Nothing but an exact repetition of the entries should appear in the answer.

Data to use Start Marker

# Glycerolipid metabolism - Caminibacter mediatlanticus
KEGG pathway cmed00561
Organism: Caminibacter mediatlanticus (Prokaryotes > Bacteria > Campylobacterota > Caminibacter)
Class: Metabolism > Lipid metabolism

## Reactions
* 1-Acyl-sn-glycerol 3-phosphate => Phosphatidate. Phosphatidate + CoA <=> 1-Acyl-sn-glycerol 3-phosphate + Acyl-CoA (R02241, EC 2.3.1.51). Catalysed by 1-acyl-sn-glycerol-3-phosphate acyltransferase: FE773_04730.
* Acyl phosphate + sn-Glycerol 3-phosphate => 1-Acyl-sn-glycerol 3-phosphate. Acyl phosphate + sn-Glycerol 3-phosphate <=> 1-Acyl-sn-glycerol 3-phosphate + Orthophosphate (R12241, EC 2.3.1.275). Catalysed by acyl phosphate:glycerol-3-phosphate acyltransferase: plsY (FE773_02615).
* Acyl-[acyl-carrier protein] => Acyl phosphate. Acyl-[acyl-carrier protein] + Orthophosphate <=> Acyl phosphate + Acyl-carrier protein (R12240, EC 2.3.1.274). Catalysed by phosphate acyltransferase: plsX (FE773_08155).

Data to use End Marker

-- Exercise result --
# Glycerolipid metabolism - Caminibacter mediatlanticus
KEGG pathway cmed00561
Organism: Caminibacter mediatlanticus (Prokaryotes > Bacteria > Campylobacterota > Caminibacter)
Class: Metabolism > Lipid metabolism

## Reactions
* 1-Acyl-sn-glycerol 3-phosphate => Phosphatidate. Phosphatidate + CoA <=> 1-Acyl-sn-glycerol 3-phosphate + Acyl-CoA (R02241, EC 2.3.1.51). Catalysed by 1-acyl-sn-glycerol-3-phosphate acyltransferase: FE773_04730.
* Acyl phosphate + sn-Glycerol 3-phosphate => 1-Acyl-sn-glycerol 3-phosphate. Acyl phosphate + sn-Glycerol 3-phosphate <=> 1-Acyl-sn-glycerol 3-phosphate + Orthophosphate (R12241, EC 2.3.1.275). Catalysed by acyl phosphate:glycerol-3-phosphate acyltransferase: plsY (FE773_02615).
* Acyl-[acyl-carrier protein] => Acyl phosphate. Acyl-[acyl-carrier protein] + Orthophosphate <=> Acyl phosphate + Acyl-carrier protein (R12240, EC 2.3.1.274). Catalysed by phosphate acyltransferase: plsX (FE773_08155).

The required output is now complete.